LV end-diastolic and end-systolic volumes were calculated with the Teichholz correction of the cube formula.19 LV chamber volumes and stroke volume determined by this approach have been shown to correlate well with invasive and with two-dimensional and Doppler-echocardiographic volume measurements in a variety of populations with symmetrical LV wall motion.19 20 21 22 Data about reproducibility of M-mode echocardiograms in each laboratory have been reported separately.23 24 25
Because of demographic differences between Italian and American age-matched participants, primary variables were adjusted for a “center effect” by the following procedure: primary echocardiographic measurements (end-diastolic and end-systolic LV internal dimension and wall thickness), blood pressure, and heart rate were related as dependent variables to a dichotomous variable representing the center in age-matched groups of subjects. Thus, Italian children were combined with Cincinnati children in the same age range (6 to 11 years), Italian adults were combined with New York adults in the same age range (20 to 69 years), and dependent variables were related to the dummy variable indicating the center (1 or 2). The variables considered in this preliminary analysis were therefore adjusted by use of the linear coefficient of regression (b). Thus, the adjusted variable (adjV) was adjV=V−b(x−μ), where V was the observed value of the dependent variable, x was the dummy variable representing the center, and μ was the average value of the variable representing the centers.
Data are expressed as mean±SD. Descriptive statistics are presented by χ2 and frequency distribution. The Shapiro-Wilks test of normality has been used to test the normality of the distribution of continuous variables. As in analyses of LV mass in a previous study,2 relations of stroke volume or cardiac output to measures of body size were assessed by nonlinear regression analysis to identify the allometric power (exponent)2 26 of the relations, by means of equations of the following type: dependent variable=a×measure of body sizeb, where a is a regression coefficient reflecting the quantitative relation between variables and b is the power of the measure of body size that produces the best fit of the data.

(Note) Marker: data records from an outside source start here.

[Reaction sequence 9]
1. L-Glutamate <=> N-Acetyl-L-glutamate. Acetyl-CoA + L-Glutamate <=> CoA + N-Acetyl-L-glutamate (R00259, EC 2.3.1.1). Catalysed by amino-acid N-acetyltransferase: Desaf_2100.
2. N-Acetyl-L-glutamate <=> N-Acetyl-L-glutamate 5-phosphate. ATP + N-Acetyl-L-glutamate <=> ADP + N-Acetyl-L-glutamate 5-phosphate (R02649, EC 2.7.2.8). Catalysed by acetylglutamate kinase: Desaf_2689.
3. N-Acetyl-L-glutamate 5-phosphate <=> N-Acetyl-L-glutamate 5-semialdehyde. Reaction R03443. No gene of this genome is placed on this step.
4. N-Acetyl-L-glutamate 5-semialdehyde <=> N-Acetylornithine. N-Acetylornithine + 2-Oxoglutarate <=> N-Acetyl-L-glutamate 5-semialdehyde + L-Glutamate (R02283, EC 2.6.1.11). Catalysed by acetylornithine/N-succinyldiaminopimelate aminotransferase: Desaf_0157.
5. N-Acetylornithine <=> L-Ornithine. Reaction R00669 or R02282. No gene of this genome is placed on this step.

[Reaction sequence 10]
1. D-Fructose 6-phosphate + D-Glyceraldehyde 3-phosphate <=> D-Erythrose 4-phosphate + D-Xylulose 5-phosphate (R01067, EC 2.2.1.1). Catalysed by transketolase: Desaf_2455.
2. D-Erythrose 4-phosphate + D-Fructose 6-phosphate <=> Sedoheptulose 7-phosphate + D-Glyceraldehyde 3-phosphate. Reaction R08575. No gene of this genome is placed on this step.
3. Sedoheptulose 7-phosphate + D-Glyceraldehyde 3-phosphate <=> D-Ribose 5-phosphate + D-Xylulose 5-phosphate (R01641, EC 2.2.1.1). Catalysed by transketolase: Desaf_2455.
4. D-Xylulose 5-phosphate <=> D-Ribulose 5-phosphate. Reaction R01529. No gene of this genome is placed on this step.
5. D-Ribulose 5-phosphate <=> D-Ribose 5-phosphate. D-Ribose 5-phosphate <=> D-Ribulose 5-phosphate (R01056, EC 5.3.1.6). Catalysed by ribose 5-phosphate isomerase A: Desaf_0306; ribose 5-phosphate isomerase B: Desaf_2092.

[Reaction sequence 11]
1. alpha-D-Glucose <=> alpha-D-Glucose 6-phosphate. ATP + alpha-D-Glucose <=> ADP + alpha-D-Glucose 6-phosphate (R01786, EC 2.7.1.2). Catalysed by glucokinase: Desaf_1509.
2. alpha-D-Glucose 6-phosphate <=> D-Glucose 1-phosphate. D-Glucose 1-phosphate <=> alpha-D-Glucose 6-phosphate (R00959, EC 5.4.2.2). Catalysed by phosphoglucomutase: Desaf_0487; phosphomannomutase / phosphoglucomutase: Desaf_2414.
3. D-Glucose 1-phosphate <=> UDP-glucose. UTP + D-Glucose 1-phosphate <=> Diphosphate + UDP-glucose (R00289, EC 2.7.7.9). Catalysed by UTP--glucose-1-phosphate uridylyltransferase: Desaf_0875, Desaf_3280.

[Reaction sequence 12]
1. D-Fructose 6-phosphate <=> D-Mannose 6-phosphate. D-Mannose 6-phosphate <=> D-Fructose 6-phosphate (R00772, EC 5.3.1.8). Catalysed by mannose-1-phosphate guanylyltransferase / mannose-6-phosphate isomerase: Desaf_1382.
2. D-Mannose 6-phosphate <=> D-Mannose 1-phosphate (R01818, EC 5.4.2.8). Catalysed by phosphomannomutase / phosphoglucomutase: Desaf_2414.
3. D-Mannose 1-phosphate <=> GDP-mannose. GTP + D-Mannose 1-phosphate <=> Diphosphate + GDP-mannose (R00885, EC 2.7.7.13). Catalysed by mannose-1-phosphate guanylyltransferase / mannose-6-phosphate isomerase: Desaf_1382.

[Reaction sequence 13]
1. Octanoyl-[acp] <=> [Lipoyl-carrier protein E2]-N6-octanoyl-L-lysine. Octanoyl-[acp] + Lipoyl-carrier protein E2 <=> [Lipoyl-carrier protein E2]-N6-octanoyl-L-lysine + Acyl-carrier protein (R12427, EC 2.3.1.181). Catalysed by lipoyl(octanoyl) transferase: Desaf_2111.
2. [Lipoyl-carrier protein E2]-N6-octanoyl-L-lysine <=> Enzyme N6-(dihydrolipoyl)lysine. Reaction R12423. No gene of this genome is placed on this step.
3. From the substrate of step 1: Octanoyl-[acp] <=> [Glycine cleavage system H]-N6-octanoyl-L-lysine. Octanoyl-[acp] + Glycine cleavage system H <=> [Glycine cleavage system H]-N6-octanoyl-L-lysine + Acyl-carrier protein (R12428, EC 2.3.1.181). Catalysed by lipoyl(octanoyl) transferase: Desaf_2111.
4. [Glycine cleavage system H]-N6-octanoyl-L-lysine <=> Dihydrolipoylprotein. Reaction R12424. No gene of this genome is placed on this step.

[Reaction sequence 14]
1. GDP-mannose <=> GDP-4-dehydro-6-deoxy-D-mannose. GDP-mannose <=> GDP-4-dehydro-6-deoxy-D-mannose + H2O (R00888, EC 4.2.1.47). Catalysed by GDPmannose 4,6-dehydratase: Desaf_0859.
2. GDP-4-dehydro-6-deoxy-D-mannose <=> GDP-L-fucose. GDP-L-fucose + NADP+ <=> GDP-4-dehydro-6-deoxy-D-mannose + NADPH + H+ (R05692, EC 1.1.1.271). Catalysed by GDP-L-fucose synthase: Desaf_0858.

[Reaction sequence 15]
1. UDP-glucose <=> UDP-glucuronate. UDP-glucose + H2O + 2 NAD+ <=> UDP-glucuronate + 2 NADH + 2 H+ (R00286, EC 1.1.1.22). Catalysed by UDPglucose 6-dehydrogenase: Desaf_2725.
2. UDP-glucuronate <=> UDP-D-galacturonate (R01385, EC 5.1.3.6). Catalysed by UDP-glucuronate 4-epimerase: Desaf_2415.
Path2Models BMID000000140516: genome-scale metabolic model of Cellvibrio gilvus (strain ATCC 13127 / NRRL B-14078)
Generated automatically from KEGG and MetaCyc with the SuBliMinaL Toolbox for the Path2Models project (PMID 24180668). The file also holds 830 placeholder transport steps without genes, one for each metabolite, which are not listed.

The model has 829 reactions, 1603 metabolites and 497 genes. Metabolites by compartment: intracellular 786, extracellular 784, biomass 33.
The model assigns no subsystems; reactions are grouped by the KEGG pathway of their KEGG reaction. Arrows are two-way because the pipeline did not curate directions.

Subsystems (reactions, genes):
- Purine metabolism: 70, 58
- Pyrimidine metabolism: 65, 47
- Glycolysis / Gluconeogenesis: 40, 37
- Amino sugar and nucleotide sugar metabolism: 37, 32
- Pyruvate metabolism: 35, 37
- Fatty acid biosynthesis: 35, 11
- Starch and sucrose metabolism: 31, 40
- Phenylalanine, tyrosine and tryptophan biosynthesis: 29, 19
- Arginine and proline metabolism: 28, 20
- Methane metabolism: 25, 35
- Citrate cycle (TCA cycle): 25, 26
- Carbon fixation pathways in prokaryotes: 25, 37
- Alanine, aspartate and glutamate metabolism: 25, 25
- One carbon pool by folate: 25, 12
- Cysteine and methionine metabolism: 25, 19
- Valine, leucine and isoleucine biosynthesis: 24, 14
- Glycine, serine and threonine metabolism: 23, 26
- Galactose metabolism: 22, 18
- Aminoacyl-tRNA biosynthesis: 22, 23
- Folate biosynthesis: 21, 11
- Carbon fixation in photosynthetic organisms: 19, 17
- Pantothenate and CoA biosynthesis: 19, 17
- Porphyrin and chlorophyll metabolism: 19, 18
- Pentose phosphate pathway: 18, 17
- Terpenoid backbone biosynthesis: 18, 14
- Nicotinate and nicotinamide metabolism: 17, 12
- Reactions with no subsystem: 16, 27
- Glyoxylate and dicarboxylate metabolism: 16, 18
- Nitrogen metabolism: 16, 16
- Lysine biosynthesis: 15, 13
- Fructose and mannose metabolism: 14, 14
- Propanoate metabolism: 13, 11
- Valine, leucine and isoleucine degradation: 12, 14
- Ubiquinone and other terpenoid-quinone biosynthesis: 12, 9
- Sulfur metabolism: 12, 10
- Peptidoglycan biosynthesis: 12, 10
- Fatty acid degradation: 11, 6
- Riboflavin metabolism: 11, 6
- Butanoate metabolism: 10, 19
- Histidine metabolism: 10, 11
- Biosynthesis of unsaturated fatty acids: 9, 10
- Fatty acid elongation: 8, 6
- Phenylalanine metabolism: 8, 6
- Chloroalkane and chloroalkene degradation: 8, 4
- Selenocompound metabolism: 8, 10
- Biotin metabolism: 8, 6
- Pentose and glucuronate interconversions: 7, 7
- Tyrosine metabolism: 6, 5
- D-Glutamine and D-glutamate metabolism: 6, 10
- Glycerolipid metabolism: 6, 7
- Cyanoamino acid metabolism: 6, 8
- Chlorocyclohexane and chlorobenzene degradation: 6, 3
- Glycerophospholipid metabolism: 6, 8
- Lipoic acid metabolism: 6, 3
- Inositol phosphate metabolism: 5, 3
- Glutathione metabolism: 5, 7
- beta-Alanine metabolism: 5, 4
- Taurine and hypotaurine metabolism: 5, 10
- C5-Branched dibasic acid metabolism: 5, 7
- Dioxin degradation: 5, 2
- Lysine degradation: 4, 4
- Streptomycin biosynthesis: 4, 4
- Thiamine metabolism: 4, 5
- Ascorbate and aldarate metabolism: 3, 3
- Benzoate degradation: 3, 3
- Tryptophan metabolism: 3, 3
- Glucosinolate biosynthesis: 3, 3
- Butirosin and neomycin biosynthesis: 3, 2
- alpha-Linolenic acid metabolism: 3, 1
- Aminobenzoate degradation: 3, 2
- Vitamin B6 metabolism: 3, 4
- Penicillin and cephalosporin biosynthesis: 2, 2
- Novobiocin biosynthesis: 2, 3
- Isoquinoline alkaloid biosynthesis: 2, 2
- Tropane, piperidine and pyridine alkaloid biosynthesis: 2, 2
- Xylene degradation: 2, 2
- D-Alanine metabolism: 2, 3
- Naphthalene degradation: 2, 1
- Glycosphingolipid biosynthesis - ganglio series: 2, 1
- Glycosaminoglycan degradation: 2, 1
- Synthesis and degradation of ketone bodies: 1, 1
- Biosynthesis of siderophore group nonribosomal peptides: 1, 1
- Benzoxazinoid biosynthesis: 1, 1
- Toluene degradation: 1, 1
- Biosynthesis of type II polyketide products: 1, 1
- Tetracycline biosynthesis: 1, 1
- Aflatoxin biosynthesis: 1, 1
- Zeatin biosynthesis: 1, 1
- Lipopolysaccharide biosynthesis: 1, 1
- N-Glycan biosynthesis: 1, 1
- Ethylbenzene degradation: 1, 1
- Steroid hormone biosynthesis: 1, 1
- Phosphonate and phosphinate metabolism: 1, 2
- Phenylpropanoid biosynthesis: 1, 6
- Biosynthesis of ansamycins: 1, 1

Biomass reaction BIOMASS_REACTION: glycine + L-tyrosine zwitterion + L-aspartate(1-) + L-lysinium(1+) + L-threonine zwitterion + L-isoleucine zwitterion + L-leucine zwitterion + L-valine zwitterion + L-argininium(1+) + L-asparagine zwitterion + glutamate(1-) + L-glutamine zwitterion + L-proline + L-histidine zwitterion + L-alanine zwitterion + L-serine + L-cysteine zwitterion + L-methionine zwitterion + L-phenylalanine + L-tryptophan zwitterion + AMP + GMP(3-) + CMP + UMP(2-) + dAMP + dGMP(2-) + dCMP(2-) + dTMP + glycogen + ATP => ADP + phosphate + biomass
# Sulfur cycle - Mannheimia haemolytica 89010807N
KEGG pathway mhaq01320
Organism: Mannheimia haemolytica 89010807N (Prokaryotes > Bacteria > other Gammaproteobacteria > Mannheimia)
Class: Pathway map

Reactions:
  Sulfite => Hydrogen sulfide. Hydrogen sulfide + 3 NADP+ + 3 H2O <=> Sulfite + 3 NADPH + 3 H+ (R00858, EC 1.8.1.2). Catalysed by sulfite reductase (NADPH) flavoprotein alpha-component: WC39_00880.
  Hydrogen sulfide => L-Cysteine. O-Acetyl-L-serine + Hydrogen sulfide <=> L-Cysteine + Acetate (R00897, EC 2.5.1.47). Catalysed by cysteine synthase: WC39_04170.
  Links Tetrathionate and Thiosulfate. Tetrathionate + 2 e- <=> 2 Thiosulfate (R10150). Catalysed by tetrathionate reductase subunit A: WC39_10235; tetrathionate reductase subunit B: WC39_10225; tetrathionate reductase subunit C: WC39_10230.

Modules complete in this genome:
  Cysteine biosynthesis, serine => cysteine (M00021)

Allometric equations were generated by an iterative computer technique seeking to estimate the unknown parameters (a and b) in a way that the sum over all the observations of the squared differences between the observed and predicted values of the dependent variable was minimized, producing the highest possible R2. A best fitting procedure was used to study the relation of stroke volume to age.27
Two-way hierarchical ANOVA was used to detect the impact of sex and overweight on stroke volume and cardiac output2 : with this method, the interaction between sex and body mass index was adjusted for both variables and the effect of body mass index was adjusted for sex, whereas that of sex was not adjusted for any other effects. Adults and children/adolescents were considered separately in these analyses.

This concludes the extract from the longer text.